Fred Hassan’s “five stars” — from early 2008 now include three drug candidates that have been essentially pulled: (1) the thrombin receptor antagonist (TRA), called vorapaxar, (2) vicriviroc (terminated mid-2010, after a study disappointment) and (3) sugammadex, which has received a 2009 “non-approvable” letter from FDA (and last week, at the Citi conference, Merck said it is still deciding how to respond on that topic to FDA) but sugammadex is selling, in waifish volumes, in parts of the EU.
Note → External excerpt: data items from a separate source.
Column: 13059_2016_1041_MOESM2_ESM.xlsx-Table_S8-Gene_annotation
Genes (466): ARHGAP15, CXCL6, DPY19L3, TMEM182, AHNAK2, WDR36, FBXO10, ZNF326, TMEM45A, PDE3B, PINK1, CYP2S1, SEMA3C, MAN1B1, SPACA3, PHRF1, SKI, LRP1B, SELENOK, BAZ1B, CFTR, PAPOLA, DPP4, IGFBP7, CDK14, SLC71A1, RNF141, TBC1D9, ICAM3, EDIL3, ZC3H11D, FLT3, HCN3, PDCD1LG2, SLC2A1, HYCC1, PRAG1, TTC21B, BRF2, PLEKHH3, BFSP2, ALCAM, MR1, CARD14, SIK3, MIGA1, CPA3, AARS2, GAN, FAT1, CUX2, TRAM2, MYO1E, WNT3A, MIA2, BMP8B, RPTN, KRTAP4-4, CRIM1, DHRS4, SIDT2, TOR3A, FAM53A, SLC7A5, IL12RB2, RPP21, RRP15, CACNA2D1, NIPAL1, SLC52A2, MUC6, BCL9, SERPINB10, RAB40B, BDH2, CMPK2, CYP2F1, ALB, CCDC175, ZNF816, TRPS1, TNS3, GBP7, SYT11, ZNF77, FAR2, DAB2, SCAMP1, FBXO8, SCARA5, GRHL1, CCDC146, CD177, ZBTB11, ZNF282, PPP4C, TUFM, SLC35D4, IL1A, CCL2, DGKQ, SSU72, ZNF598, EIPR1, STT3B, CRYL1, CCDC136, ST6GALNAC3, ASCC1, ACTRT3, F2R, EGFL8, WWC2, RSPH3, AQP2, OR5W2, PARD3, HDAC4, RPS6KL1, HSPA1L, KCNH8, IFRD2, KRT28, CLASP2, VAPB, PEX11G, OR5AN1, RLF, SIPA1L2, OR14J1, CEP135, DCLK3, ALDH7A1, UNK, ID3, CA3, TXLNA, ADCK2, ANKLE1, MPZL3, PDX1, PIK3R1, TRIM27, C2CD5, TPP2, RBFA, ZFP1, SPMIP4, APC, UNC5A, CCDC27, PTPN6, FLT1, BIRC6, INKA1, EPC1, SPINDOC, PPP2R5B, UBR5, ELOVL5, BARHL2, SPRR2D, S100A8, HSF2BP, PDE11A, CEACAM4, UBALD1, BAHCC1, SLPI, ZSWIM6, NOS2, MYH7, EXOSC8, SPRY1, AIM2, EXOC6B, DVL2, MCPH1, IQCH, ANK3, NUP35, BMP6, DOT1L, CEMP1, MMEL1, MGP, VAMP3, PTGER4, HYAL1, CCDC154, CHST2, SAYSD1, CFAP97, RAB1B, TRPC3, STK32B, ARHGAP29, DARS1, PIP4K2A, IWS1, ADORA3, BMPR1A, PDE6D, RND3, SLC17A2, PIK3CD, ARL8A, RBM12B, JAK1, GAD1, MED27, SORT1, RNF139, TOPAZ1, MNDA, COL1A2, EIF3F, GRB14, LMTK3, SKIC8, PRMT8, FILIP1, ALAD, DMXL2, CAMK1G, ORAI3, IMMP2L, GPC6, PI4KB, FRY, TACC3, PRPF19, FAM120B, VAT1L, HMGN1, GALNT2, MIMS2, CNR2, PDGFRA, GPAA1, ARHGAP45, ISG20, COBL, SEMA3E, GPR39, CENPU, DDX60, ITGA11, GPR65, NCK1, ASH1L, VTCN1, GET1, TRIB3, DUSP16, IL26, C1orf53, SCN4A, NUP153, SBK2, SOX5, NPB, CAPZA2, PPP3CC, ARHGAP22, COL6A6, ZNF469, OR52H1, YEATS2, SMC3, EBF4, HTR6, MAT2A, TAF2, GTF2F2, CLN5, RPGRIP1, CPAMD8, RANBP2, TSNARE1, PRKCQ, SNAPC5, SGMS1, HMSD, DENND6A, CDH20, TAS2R40, GRK2, TMEM139, GLCCI1, NUDT19, ZFYVE28, RALB, RICTOR, MAN1C1, CLPB, ADAMTS2, RAB3GAP1, STAB2, NAA25, CIROZ, NFKBIE, CDKAL1, TMEM209, NAGK, ERF, TNXB, FEM1C, XPO1, TRIM71, HCRT, ASAP1, LMTK2, DNAJB6, ERICH1, GYS2, COL23A1, SSBP2, P4HB, MTHFD2L, HMX2, NOA1, PLXNA2, PLA2G4A, TENM2, LY6G5C, PCGF2, RHEX, EOGT, RPS23, TMEM260, CLEC16A, GNS, PHACTR1, GATA4, SLC4A5, GOT2, SLC43A1, DOCK10, CETP, CCDC88C, GALNT9, LDAH, BHLHE41, SERINC5, KRT23, VAT1, NAV1, KDM4B, ETS1, JAKMIP2, NODAL, CCDC186, TBCD, CD160, PCDHB4, ADARB2, ACTN2, WNT10B, NUP93, AGTPBP1, ITFG2, GPR31, THOP1, FAM117A, ITPRIP, FMNL1, LIPF, TBC1D19, NSUN2, CYP2C8, ITPR2, MOSMO, FARP1, TRAF3IP3, PROS1, NT5DC1, TMEM154, VRK1, HES2, MYH10, SNORC, FBXL22, MAPK8IP1, RNF115, ITFG1, BRIX1, MDN1, PDHB, ADGRB2, DNAJC10, EHD1, RAF1, IRF6, HPS3, KRTAP2-4, LASP1, SLC45A1, PPTC7, SMPD3, ZSWIM8, C5orf58, ZCCHC24, RAB22A, CNOT12, LSAMP, CDH23, RHEB, FAR1, FANCC, DNAJC19, TRIM26, ZBTB9, CABLES2, CHRM3, BCL2L15, USP36, DENND4C, ZNF24, COA5, GCN1, WIPI1, C5AR2, KDM4A, LY9, CPEB3, AFF1, RAD51B, JSRP1, TNFAIP8, STX11, MFHAS1, HOXB4, RIN3, YTHDC2, CDX1, LBH, SLC44A4, TMEM52, GYG1, UPF1, MX2, FOXP1, PRICKLE2, KALRN, USP43, SPINK7, RPF2, CAMSAP2, ITGA4, VWA7, AS3MT, FAM174A, XRCC5, NRXN3, DPY30, PRRX2, NADSYN1, NHLRC4, DOCK2, ZNF639, FADS3, SH2D3C, STAMBPL1, EFR3A, CROCC
Paper: PMC8756496
Gene lists read by software from the paper's tables and supplementary files (Rummagene). Names were converted to human gene symbols, whatever the organism studied; row order is not kept.

Column: main.nxml--Gene
Caption: Variants were identified in 15 genes (**Table 1**)  Individuals (n = 59) with variants in genes associated with severe pediatric-onset disease treatable with HSCT or gene therapy identified in gnomADABCD1CARD11CHD7CTLA4ELANEF8F9GAAGATA2GBAHBBNFKBIARPS10SBDSXIAP
Genes (15): RPS10, ELANE, F8, NFKBIA, GATA2, CARD11, CHD7, HBB, ABCD1, SBDS, F9, CTLA4, XIAP, GBA1, GAA
Genes (295): LIN7B, MPND, NLK, MCHR1, IGFBP6, DPP3, TEDC1, RAD23B, PTPRO, TRO, NOTUM, CDK5R1, CENPV, FAM90A1, CTIF, GPR83, ZNF667, STT3A, SLC38A8, CDH24, OTUD5, PNPLA5, CNNM2, TIGAR, GLYR1, ADAMTS10, INSC, MAST1, SPPL3, ALDH1A2, SPTBN4, KAZALD1, FXYD6, LAMP5, TSPYL2, RPAP1, BECN1, ATP1A3, MAP1LC3A, MPP2, EEF1A2, WDR5, GSE1, RAB40C, PLCXD1, POLR2E, CA7, WDR24, HSPA8, GABARAPL1, BICD1, TGM1, PIM2, ESRRA, BRAP, SAFB, TAC3, ZNF597, CSNK2A1, FLOT2, FXR2, ZNF329, TFE3, ZNF559-ZNF177, HS6ST2, LHB, KCNC3, CHRNA3, KLHL26, CSTF2T, SOX1, NCAN, SYT5, AKAP1, ANKS1B, EDC4, PPP1R13B, ADAD2, EIF2AK4, SYTL2, GLCE, RTL5, NCR3LG1, NECAB3, PRMT1, SACS, PRKCB, KRAS, KIF11, PHLDB3, POLD3, NR4A1, LTK, TUBG1, TLCD3B, ATP2A3, USP22, CASKIN1, SERINC3, NLRC3, BAIAP3, CDIPT, TUBGCP4, BAIAP2L2, EPS15L1, SUMO3, RNF157, ARHGEF17, WDR4, ZNF33A, SIK2, GALR2, CACNA1G, SOCS7, ASPG, SIRPA, RASGRF1, STK32C, SLC39A6, TOX2, FRAT2, NSF, SVIP, GAD2, SENP8, ST8SIA5, WIPF2, UTP4, GPI, PRNP, ARSG, QTGAL, ANGPTL6, SPIN3, USP2, CEMIP, MEGF8, ZFY, FTO, ENO2, DCTN5, GUCY1A2, UNC13C, SLC8A3, FRAT1, ZDHHC24, CDIP1, UBE2Z, DRD2, XIAP, SIM2, ZNF780A, PANX2, XRCC1, SYT1, YJEFN3, DISP2, TRAP1, PNMA6A, ZSCAN1, FBXL20, CCDC106, GPX2, WDR25, ST8SIA1, SLC37A1, C2CD4C, PARN, ACTN1, EARS2, EFNB2, GPATCH1, PUS7L, SRSF6, SYNGR1, WDR88, OCRL, ACE, TCP11L1, SEL1L, METTL22, ARHGEF9, NUP50, KRT18, DMXL2, COPB1, ZC3H7B, NMT2, DPYSL4, TOP6BL, POU6F1, VPS26B, CDC6, INTS6, HLF, TMEM132D, GATD3, ALPK3, HES7, NRIP3, SGSM1, ASMTL, NAPB, HPS6, GNG7, TOM1L2, TLK2, ATP8A2, JKAMP, EIF5, LRRK2, CBX8, ZFP3, JAG2, RAD23A, DCAF12L2, NETO1, FXYD7, MOV10L1, ELFN2, MESP1, CDKL5, CACNG8, AP1G2, EPB41L3, KCTD2, CRABP1, TAFA5, CORO1C, C2CD5, CYTH2, SLC30A4, ANKRD29, BMS1, HTR2C, INCENP, RAB12, CTU2, LCTL, SPTBN2, TTLL1, SELENOV, CLEC16A, PPM1F, SEMA6B, RNF34, GLT1D1, MXRA7, ACSL4, TUBB3, CAMSAP3, BTBD2, KLF16, DCT, TAMALIN, USB1, APAF1, F7, SORD, PPP2R1A, TTC9, HSPA12A, SLK, KLHL13, GSG1L, RPGRIP1L, DDX55, PNPLA7, MTUS2, DPCD, SNX32, TCEAL1, RSL1D1, TXNDC11, DHX40, LDHC, PRSS36, RUSF1, GID8, CSNK1G2, STIM1, SEC16A, RERG, TNFSF9, HCN4, INPP5J, ASXL3, LIN7A, IQSEC2, DBP, RNF41, UBE2G1, ZFAND5, RFC5, FAM161B
Column: elife-70779-fig8-data2.xlsx-Raw_enrichment_results-Unnamed_525
Caption: of the adjusted p-value of each term. See also Figure 8—source data 1 and **Figure 8—source data 2**  Enrichment results of the genes in the consensus module (colored ‘turquoise’)
Source: Rummagene, which extracts columns of genes from supplementary tables. Genes are given as human symbols even where the study used another organism, and not in the table's order.

Genes (9): ERCC2 PLP1 GLB1 TUBB4A HEXB RARS1 HEXA GJC2 POLR3A
Column: pone.0188869.s001.xlsx-S1_Table-Gene; pone.0188869.s003.xlsx-S3_Table-Gene
Caption: Detailed clinical and genetic information of the 119 patients recruited is provided in **S1 Table**  Detailed clinical and genetic information of the 119 HMD patients recruited.(XLSX)  Click here for additional data file

Genes (60): TCF4 MC2R SETBP1 GATA6 SMAD7 MOCOS DTNA MYO5B TXNL4A SERPINB7 PIEZO2 PIGN DSC2 CFAP53 DYM EPG5 LOXHD1 TNFRSF11A DSC3 NPC1 ATP5F1A ELP2 DCC SERPINB8 LAMA3 CCBE1 LAMA1 MC4R GNAL TGIF1 DSG4 SMAD4 TSHZ1 NDUFV2 ASXL3 MALT1 KCTD1 TAF4B NEDD4L RNF125 RAX RTTN MIB1 CTDP1 LMAN1 BCL2 RBBP8 TTR CYB5A DSG2 MAPRE2 ATP8B1 DSG1 IER3IP1 APCDD1 SMCHD1 SLC14A1 FECH AFG3L2 LPIN2
Column: pone.0188869.s008.xlsx-S8_Table-Unnamed_1
Caption: with immunodeficiency, growth abnormality, malformation, neurologic, cardiovascular, hematological, cutaneous, skeletal disorders, etc (Summarized in **S8 Table**)  The morbid genes affected in P119 with chromosomal 18q deletion.(XLSX)  Click here for additional data file

Paper: PMC5815574
Paper: PMC11882776 (part 14 of 14)
Source: Rummagene, which extracts columns of genes from supplementary tables. Genes are given as human symbols even where the study used another organism, and not in the table's order.

Column: 41598_2025_89760_MOESM4_ESM.xlsx-pDC-gene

Here it all is, in context, from Mr. Hassan’s 2007 SEC Form 10-K, near the bottom of page 31:
. . . .A key component of the Action Agenda is applying science to meet unmet medical needs. Research and development activities focus on mechanisms to treat serious diseases. As a result, a core strategy of Schering-Plough is to invest substantial funds in scientific research with the goal of creating therapies and treatments that address important unmet medical needs and also have commercial value. Schering-Plough has been successful in advancing its pipeline into several late-stage projects that will require sizable resources to complete. Consistent with this core strategy, Schering-Plough is increasing its investment in research and development. As Schering-Plough continues to develop the later phase growth-drivers of the pipeline (e.g., sugammadex, thrombin receptor antagonist, golimumab, vicriviroc, boceprevir and asenapine), it anticipates higher spending on clinical trial activities. Schering-Plough’s progressing early pipeline includes drug candidates across a wide range of therapeutic areas with more than 20 compounds now approaching or in Phase I development.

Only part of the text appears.